Голос Миусовой зазвенел. Я насторожился.
— Что еще? Выкладывайте.
— Это не телефонный разговор, Борис Антонович. Завтра я вам все расскажу.
— Надеюсь, не Кротов?
— Он, он!
— Что опять натворил?
— Это не телефонный разговор, Борис Антонович, — твердила свое Миусова.
— Катя в больнице?
— В больнице, Борис Антонович. Положение серьезное, Борис Антонович.
— Да что вы кликушествуете! — рассердился я. — Говорите спокойно. Что произошло?
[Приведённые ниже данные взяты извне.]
Styrene degradation in Moraxella catarrhalis
Subsystem of 480.345 (emmamglass/Bacterial_Pathogens_GENRE_Database), a genome-scale metabolic model of Moraxella catarrhalis. It holds 3 reactions and 4 genes.
The model file names no subsystems; reactions are grouped by the subsystem or pathway that their identifiers have in BiGG, VMH, KEGG or MetaCyc.

1. rxn03704 (rxn03704_c), EC 1.13.11.2
   3-Vinylcatechol + O2 -> 2-Hydroxy-6-oxoocta-2,4,7-trienoate + H+  (cytosol)
   Genes: mmai:sS8_2508

2. Acrylamidase (rxn38278_c), EC 3.5.1.4
   Acrylamide + H2O -> Acrylate + NH3  (cytosol)
   Genes: vei:Veis_0353 or lagg:B0E33_10030

3. NIT2 (NITRILASE 2) (rxn31354_c), EC 3.5.5.1
   NH3 + PACT -> Benzyl cyanide + 2 H2O + H+  (cytosol)
   Genes: amc:MADE_1001325

Genes: mmai:sS8_2508, vei:Veis_0353, lagg:B0E33_10030, amc:MADE_1001325
AGORA2 Helicobacter pylori Aklavik117: O-glycan degradation
Organism: Helicobacter pylori Aklavik117
4 reactions and 1 gene.
Reactions are grouped by the subsystem they have in other AGORA2 strains.

- CMP-N-acetyl-beta-neuraminate(2-) + ganglioside GM1 ⇌ CMP + GD1b + H+ in the cytoplasm. GD1b synthase, encoded by HPAKL117_RS04405.
- N-Acetyl-D-galactosaminyl-1,4-beta-N-acetylneuraminyl-2,3-alpha-D- galactosyl-1,4-beta-D-glucosylceramide + CMP-N-acetyl-beta-neuraminate(2-) ⇌ CMP + GD2 + H+ in the cytoplasm. GD2 synthase, encoded by HPAKL117_RS04405.
- CMP-N-acetyl-beta-neuraminate(2-) + GT1a ⇌ CMP + GQ1 + H+ in the cytoplasm. GQ1 synthase, encoded by HPAKL117_RS04405.
- CMP-N-acetyl-beta-neuraminate(2-) + N-acetylneuraminosyl-D-galactosyl-N-acetyl-D-galactosaminyl-(N-acetylneuraminosyl)-D-galactosyl-D-glucosylceramide dianion ⇌ CMP + GT1b + H+ in the cytoplasm. GT1b synthase, encoded by HPAKL117_RS04405.
Cardiolipin Biosynthesis CL(a-15:0/18:2(9Z,11Z)/i-20:0/a-25:0) (SMP0702269)

Organism: Rattus norvegicus
Category: Metabolite Pathway / Metabolic
Propagated by homology from SMP0242053

Summary:
Cardiolipin (CL) is an important component of the inner mitochondrial membrane where it constitutes about 20% of the total lipid composition. It is essential for the optimal function of numerous enzymes that are involved in mitochondrial energy metabolism (Wikipedia). Cardiolipin biosynthesis occurs mainly in the mitochondria, but there also exists an alternative synthesis route for CDP-diacylglycerol that takes place in the endoplasmic reticulum. This second route may supplement this pathway. All membrane-localized enzymes are coloured dark green in the image. First, dihydroxyacetone phosphate (or glycerone phosphate) from glycolysis is used by the cytosolic enzyme glycerol-3-phosphate dehydrogenase [NAD(+)] to synthesize sn-glycerol 3-phosphate. Second, the mitochondrial outer membrane enzyme glycerol-3-phosphate acyltransferase esterifies an acyl-group to the sn-1 position of sn-glycerol 3-phosphate to form 1-acyl-sn-glycerol 3-phosphate (lysophosphatidic acid or LPA). Third, the enzyme 1-acyl-sn-glycerol-3-phosphate acyltransferase converts LPA into phosphatidic acid (PA or 1,2-diacyl-sn-glycerol 3-phosphate) by esterifying an acyl-group to the sn-2 position of the glycerol backbone. PA is then transferred to the inner mitochondrial membrane to continue cardiolipin synthesis. Fourth, magnesium-dependent phosphatidate cytidylyltransferase catalyzes the conversion of PA into CDP-diacylglycerol. Fifth, CDP-diacylglycerol--glycerol-3-phosphate 3-phosphatidyltransferase synthesizes phosphatidylglycerophosphate (PGP). Sixth, phosphatidylglycerophosphatase and protein-tyrosine phosphatase dephosphorylates PGP to form phosphatidylglycerol (PG). Last, cardiolipin synthase catalyzes the synthesis of cardiolipin by transferring a phosphatidyl group from a second CDP-diacylglycerol to PG. It requires a divalent metal cation cofactor.

References:
PMID 15057822, PMID 22673903, PMID 15489334, PMID 15632090
# De Novo Triacylglycerol Biosynthesis TG(20:0/12:0/i-17:0) (SMP0101784, PW102824)

Organism: Mus musculus
Category: Metabolite Pathway / Metabolic
Propagated by homology from SMP0033627

## Summary
A triglyceride (TG, triacylglycerol, TAG, or triacylglyceride) is an ester derived from glycerol and three fatty acids. Triglycerides are the main constituents of body fat in humans and other animals, as well as vegetable fat. They are also present in the blood to enable the bidirectional transference of adipose fat and blood glucose from the liver, and are a major component of human skin oils (Wikipedia). De novo biosynthesis of triglycerides is also known as the phosphatidic acid pathway, and it is mainly associated with the liver and adipose tissue. All membrane-localized enzymes are coloured dark green in the image. First, dihydroxyacetone phosphate (or glycerone phosphate) from glycolysis is used by the cytosolic enzyme glycerol-3-phosphate dehydrogenase [NAD(+)] to synthesize sn-glycerol 3-phosphate. Second, the mitochondrial outer membrane enzyme glycerol-3-phosphate acyltransferase esterifies an acyl-group to the sn-1 position of sn-glycerol 3-phosphate to form 1-acyl-sn-glycerol 3-phosphate (lysophosphatidic acid or LPA). The next three steps are localized to the endoplasmic reticulum membrane. The enzyme 1-acyl-sn-glycerol-3-phosphate acyltransferase converts LPA into phosphatidic acid (1,2-diacyl-sn-glycerol 3-phosphate) by esterifying an acyl-group to the sn-2 position of the glycerol backbone. Next, magnesium-dependent phosphatidate phosphatase catalyzes the conversion of phosphatidic acid into diacylglycerol. Last, the enzyme diacylglycerol O-acyltransferase synthesizes triacylglycerol from diacylglycerol and a fatty acyl-CoA.

## Proteins
Diacylglycerol O-acyltransferase 1 (Dgat1, Q9Z2A7); Glycerol-3-phosphate acyltransferase 1, mitochondrial (Gpam, Q61586); Phosphatidate phosphatase LPIN1 (Lpin1, Q91ZP3); 1-acyl-sn-glycerol-3-phosphate acyltransferase beta (Agpat2, Q8K3K7); Glycerol-3-phosphate dehydrogenase [NAD(+)], cytoplasmic (Gpd1, P13707)

## Metabolites
Coenzyme A; DG(20:0/12:0/0:0); Dihydroxyacetone phosphate; Eicosanoyl-CoA; Glycerol 3-phosphate; Hydrogen Ion; Isoheptadecanoyl-CoA; LPA(20:0/0:0); Lauroyl-CoA; NAD; NADH; PA(20:0/12:0); Phosphate; TG(20:0/12:0/i-17:0); Water

## Reactions
1. NADH + Dihydroxyacetone phosphate + Hydrogen Ion => NAD + Glycerol 3-phosphate; catalyst: Glycerol-3-phosphate dehydrogenase [NAD(+)], cytoplasmic (Gpd1)
2. Eicosanoyl-CoA + Glycerol 3-phosphate => Coenzyme A + LPA(20:0/0:0); catalyst: Glycerol-3-phosphate acyltransferase 1, mitochondrial (Gpam)
3. Transport: LPA(20:0/0:0) [Mitochondrial Outer Membrane] => LPA(20:0/0:0) [Endoplasmic Reticulum Membrane]
4. LPA(20:0/0:0) + Lauroyl-CoA => Coenzyme A + PA(20:0/12:0); catalyst: 1-acyl-sn-glycerol-3-phosphate acyltransferase beta (Agpat2)
5. Water + PA(20:0/12:0) => DG(20:0/12:0/0:0) + Phosphate; catalyst: Phosphatidate phosphatase LPIN1 (Lpin1)
6. DG(20:0/12:0/0:0) + Isoheptadecanoyl-CoA => Coenzyme A + TG(20:0/12:0/i-17:0); catalyst: Diacylglycerol O-acyltransferase 1 (Dgat1)

## Linked pathways
Glycolysis via Dihydroxyacetone phosphate

## References
PMID 8944226, PMID 3027100, PMID 3755721, PMID 3015943, PMID 11792863, PMID 11138012, PMID 16141072
313. O2 transport in via diffusion
   O2 [extracellular space] → O2 [cytosol]

314. transport of D-Glucuronate O-Desmethylepigalantamine Glucuronide
   O-Desmethylepigalantamine Glucuronide [extracellular space] → O-Desmethylepigalantamine Glucuronide [cytosol]
   Genes: 1154781.3.1899_58.peg

315. beta-glucuronidase reaction product export O-Desmethylepigalantamine
   O-Desmethylepigalantamine [cytosol] → O-Desmethylepigalantamine [extracellular space]

316. transport of D-Glucuronate O-Desmethylgalantamine Glucuronide
   O-Desmethylgalantamine Glucuronide [extracellular space] → O-Desmethylgalantamine Glucuronide [cytosol]
   Genes: 1154781.3.1899_58.peg

317. beta-glucuronidase reaction product export O-Desmethylgalantamine
   O-Desmethylgalantamine [cytosol] → O-Desmethylgalantamine [extracellular space]

318. transport of D-Glucuronate Etravarine Monohydroxylated Glucuronide (M7)
   Etravarine Monohydroxylated Glucuronide (M7) [extracellular space] → Etravarine Monohydroxylated Glucuronide (M7) [cytosol]
   Genes: 1154781.3.1899_58.peg

319. beta-glucuronidase reaction product export Etravarine Monohydroxylated (M1  M2  M3)
   Etravarine Monohydroxylated (M1, M2, M3) [cytosol] → Etravarine Monohydroxylated (M1, M2, M3) [extracellular space]

320. transport of D-Glucuronate Phenobarbital O-Glucuronide
   Phenobarbital O-Glucuronide [extracellular space] → Phenobarbital O-Glucuronide [cytosol]
   Genes: 1154781.3.1899_58.peg

321. beta-glucuronidase reaction product export P-Hydroxyphenobarbital
   P-Hydroxyphenobarbital [cytosol] → P-Hydroxyphenobarbital [extracellular space]

322. L-phenylalanine reversible transport via proton symport
   H+ [extracellular space] + L-phenylalanine [extracellular space] ⇌ H+ [cytosol] + L-phenylalanine [cytosol]
   MetaNetX MNXR29122

323. transport of D-Glucuronate 3-(3-hydroxyphenyl)propionate glucuronide
   3-(3-Hydroxyphenyl)Propionate Glucuronide [extracellular space] → 3-(3-Hydroxyphenyl)Propionate Glucuronide [cytosol]
   Genes: 1154781.3.1899_58.peg

324. beta-glucuronidase reaction product export 3-(3-hydroxyphenyl)propionate
   p-hydroxyphenylpropionic acid [cytosol] → p-hydroxyphenylpropionic acid [extracellular space]

325. transport of D-Glucuronate Phenacetin Glucuronide
   Phenacetin Glucuronide [extracellular space] → Phenacetin Glucuronide [cytosol]
   Genes: 1154781.3.1899_58.peg

326. phosphate transport via ABC system, EC 3.6.3.27
   ATP [cytosol] + H2O [cytosol] + phosphate [extracellular space] → ADP [cytosol] + H+ [cytosol] + 2 phosphate [cytosol]
   Genes: (SAG0021_RS117060 or SAG0021_RS116830) and (SAG0021_RS116835 or SAG0021_RS117055) and (SAG0021_RS117040 or SAG0021_RS116845 or SAG0021_RS117045) and (SAG0021_RS116840 or SAG0021_RS117050)
   MetaNetX MNXR4293

327. Pantothenate transport via ECF transporter
   ATP [cytosol] + H2O [cytosol] + (R)-Pantothenate [extracellular space] → ADP [cytosol] + H+ [cytosol] + phosphate [cytosol] + (R)-Pantothenate [cytosol]

328. transport of D-Glucuronate Probenecid Acyl Beta-D-Glucuronide
   Probenecid Acyl Beta-D-Glucuronide [extracellular space] → Probenecid Acyl Beta-D-Glucuronide [cytosol]
   Genes: 1154781.3.1899_58.peg

329. beta-glucuronidase reaction product export Probenecid
   Probenecid [cytosol] → Probenecid [extracellular space]

330. transport of D-Glucuronate Prontosil Glucuronide
   Prontosil Glucuronide [extracellular space] → Prontosil Glucuronide [cytosol]
   Genes: 1154781.3.1899_58.peg

331. beta-glucuronidase reaction product export Prontosil
   Prontosil [cytosol] → Prontosil [extracellular space]

332. transport of D-Glucuronate Propranolol Glucuronide
   Propranolol Glucuronide [extracellular space] → Propranolol Glucuronide [cytosol]
   Genes: 1154781.3.1899_58.peg

333. beta-glucuronidase reaction product export Propranolol
   Propranolol [cytosol] → Propranolol [extracellular space]

334. L-proline transport via ABC system
   ATP [cytosol] + H2O [cytosol] + L-proline [extracellular space] → ADP [cytosol] + H+ [cytosol] + phosphate [cytosol] + L-proline [cytosol]
   Genes: SAG0021_RS117895 or SAG0021_RS0112180
   MetaNetX MNXR4453

335. transport of D-Glucuronate Paroxetine Mii Glucuronide
   Paroxetine Mii Glucuronide [extracellular space] → Paroxetine Mii Glucuronide [cytosol]
   Genes: 1154781.3.1899_58.peg

336. beta-glucuronidase reaction product export Paroxetine Mii
   Paroxetine Mii [cytosol] → Paroxetine Mii [extracellular space]

337. transport of D-Glucuronate Paroxetine Mi Glucuronide
   Paroxetine Mi Glucuronide [extracellular space] → Paroxetine Mi Glucuronide [cytosol]
   Genes: 1154781.3.1899_58.peg

338. beta-glucuronidase reaction product export Paroxetine Mi
   Paroxetine Mi [cytosol] → Paroxetine Mi [extracellular space]

339. Putrescine-ABC transport, EC 3.6.3.31
   ATP [cytosol] + H2O [cytosol] + Putrescine [extracellular space] → ADP [cytosol] + H+ [cytosol] + phosphate [cytosol] + Putrescine [cytosol]
   Genes: SAG0021_RS114830 and SAG0021_RS114840 and unknown genes and SAG0021_RS114845 and SAG0021_RS114835 and unknown gene
   MetaNetX MNXR29076

340. transport of D-Glucuronate pitavastatin-glucuronide
   pitavastatin-glucuronide [extracellular space] → pitavastatin-glucuronide [cytosol]
   Genes: 1154781.3.1899_58.peg

341. beta-glucuronidase reaction product export pitavastatin
   pitavastatin [cytosol] → pitavastatin [extracellular space]

342. transport of D-Glucuronate pravastatin glucuronide
   pravastatin glucuronide [extracellular space] → pravastatin glucuronide [cytosol]
   Genes: 1154781.3.1899_58.peg

343. beta-glucuronidase reaction product export pravastatin
   pravastatin [cytosol] → pravastatin [extracellular space]

344. Ubiquinone-8 uptake via ABC transporter
   ATP [cytosol] + H2O [cytosol] + Ubiquinone-8 [extracellular space] → ADP [cytosol] + H+ [cytosol] + phosphate [cytosol] + Ubiquinone-8 [cytosol]

345. transport of D-Glucuronate Lactam N-Glucuronide Of R406
   Lactam N-Glucuronide Of R406 [extracellular space] → Lactam N-Glucuronide Of R406 [cytosol]
   Genes: 1154781.3.1899_58.peg

346. beta-glucuronidase reaction product export R406
   R406 [cytosol] → R406 [extracellular space]

347. transport of D-Glucuronate Glucuronide R529
   Glucuronide R529 [extracellular space] → Glucuronide R529 [cytosol]
   Genes: 1154781.3.1899_58.peg

348. beta-glucuronidase reaction product export R529
   R529 [cytosol] → R529 [extracellular space]

349. Transport of regorafenib-glucuronide
   regorafenib-N-ß-glucuronide [extracellular space] → regorafenib-N-ß-glucuronide [cytosol]
   Genes: 1154781.3.1899_58.peg

350. beta-glucuronidase reaction product export regorafenib
   Regorafenib [cytosol] → Regorafenib [extracellular space]

351. transport of D-Glucuronate Repaglinide Acyl-Beta-D-Glucuronide
   Repaglinide Acyl-Beta-D-Glucuronide [extracellular space] → Repaglinide Acyl-Beta-D-Glucuronide [cytosol]
   Genes: 1154781.3.1899_58.peg

352. beta-glucuronidase reaction product export Repaglinide
   Repaglinide [cytosol] → Repaglinide [extracellular space]

353. riboflavin transport in via proton symport reversible
   H+ [extracellular space] + Riboflavin [extracellular space] ⇌ H+ [cytosol] + Riboflavin [cytosol]
   Genes: SAG0021_RS112810
   MetaNetX MNXR4624

354. Riboflavin Transport (ATP Dependent)
   ATP [cytosol] + H2O [cytosol] + Riboflavin [extracellular space] → ADP [cytosol] + H+ [cytosol] + phosphate [cytosol] + Riboflavin [cytosol]
   Genes: 1154781.3.2242.peg
   MetaNetX MNXR104031

355. transport of D-Glucuronate SKF 104557 Carbamyl Glucuronide
   SKF 104557 Carbamyl Glucuronide [extracellular space] → SKF 104557 Carbamyl Glucuronide [cytosol]
   Genes: 1154781.3.1899_58.peg

356. beta-glucuronidase reaction product export SKF 104557  (N-Despropyl Ropinirole)
   SKF 104557 (N-Despropyl Ropinirole) [cytosol] → SKF 104557 (N-Despropyl Ropinirole) [extracellular space]

357. transport of D-Glucuronate SKF 96990 Glucuronide
   SKF 96990 Glucuronide [extracellular space] → SKF 96990 Glucuronide [cytosol]
   Genes: 1154781.3.1899_58.peg

358. beta-glucuronidase reaction product export SKF 96990
   SKF 96990 [cytosol] → SKF 96990 [extracellular space]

— Это не телефонный разговор, Борис Антонович, — твердила свое Миусова.
— Слушайте, Юлия Павловна, я хочу знать, в чем дело. — Она замялась, затянула «э… э… э…». — Да никто нас не подслушивает. Никаких шпионов нет. Говорите!
— Он уволился, Борис Антонович.
Как будто выстрелили над самым ухом…
— Как уволился? Когда? Почему?
— Это не телефонный разговор, Борис Антонович.
В эту секунду мне захотелось запустить трубку так, чтобы она влетела в кабинет и треснула Юлию Павловну по лбу, не до смерти, но увесисто.
— Ждите меня! Сейчас буду!
Кабинеты и коридоры в редакции были пусты. Сотрудники разошлись по домам, над дверью студии горело табло; там Голубев вещал в эфир.
Еще с улицы я увидел, что Миусова бегает по редакторской комнате из угла в угол. Мой приход нарушил траекторию ее метаний. Она бросилась навстречу.